Friday, November 26, 2004

Life Story 

My grandfather can’t sleep.

He’s on the couch in the guesthouse lounge, staring into space when we return from a movie.

He tells us his life story – buying the farm in 1927, moving away from home in 1940 at age 14, working at the Venetian blinds place until it moved out of town, and then buying that first panel truck, taking orders, and making a business for himself buying eggs from his old neighbor farms, and selling them door to door to the folks who used to come for a week at a time, 70 at a time, to his parent’s farm.

In the winter, it was just a farm. They tapped tress and boiled maple syrup on the woodstove which was always burning, his mother always too hot, with a towel around her neck. They had 67 acres: cows, chickens, two horses. He fed them, milked the cows, mostly. He drove the Model T as soon as his legs could reach the pedals; left school at 14 against the principal’s urging because he was needed on the farm.

But the farm was just for sustenance. In the summer, the summerfolk came for a week at a time, 70 at once, to sit around all day and play cards, or just lie in the sun. They paid 25 bucks, maybe 30 for the week. His father sang tenor on the porch, and the guests said it was just like the radio. In the fall, his father, though not a religious man in his heart, was the cantor for the local synagogue at the high holy days.

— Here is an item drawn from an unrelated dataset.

- [FA0705] CoA 2:0 [Acetyl coenzyme A] + Kanamycin B => CoA + N6'-Acetylkanamycin-B in the chloroplast. acetyl-CoA:kanamycin-B N6'-acetyltransferase (EC 2.3.1.82), encoded by Potri.007G054200 or Potri.008G039300 or Potri.010G144700. Evidence and GPR from Uniprot or BRENDA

His father died because he wasn’t thinking. There was an overflow pipe, a release valve, for when the water boiler got too full, and one summer day the dishwasher told him the “pipe was leaking.” In a hurry to get into town in the car, he told the guy to plug up the pipe. Later, the boiler blew up in his face from the pressure.

He met Florence there at the farm. She came up with some friends, and they fell in love. She used to play handball – be active, he says. But though my father listens carefully for the tiniest new memories each time he tells it, that’s really the only place she’s always had in his story.

And now on the guesthouse couch in his full clothes and slippers because he couldn’t sleep in the bed – the blankets were too heavy, something -- Hy struggles to fit her death into his life story. He tells of the coffin being lowered, and the guests coming from the retirement village, a surprise, unexpected; how she walked in to the hospital on Monday, and then, on Sunday, she was gone. It’s not anecdotal yet, and you can see it’ll bother him until it is.

They were married for 64 years. At home, he says, he keeps looking over at the couch to see if the TV is too loud for her.

I’d do anything to help him sleep.

posted by boyhowdy | 1:29 AM |

Comments:
I think, sometimes, it is merely by listening as they tell their stories (however many times they tell it) that we help the most.

I understand how you feel - I really do.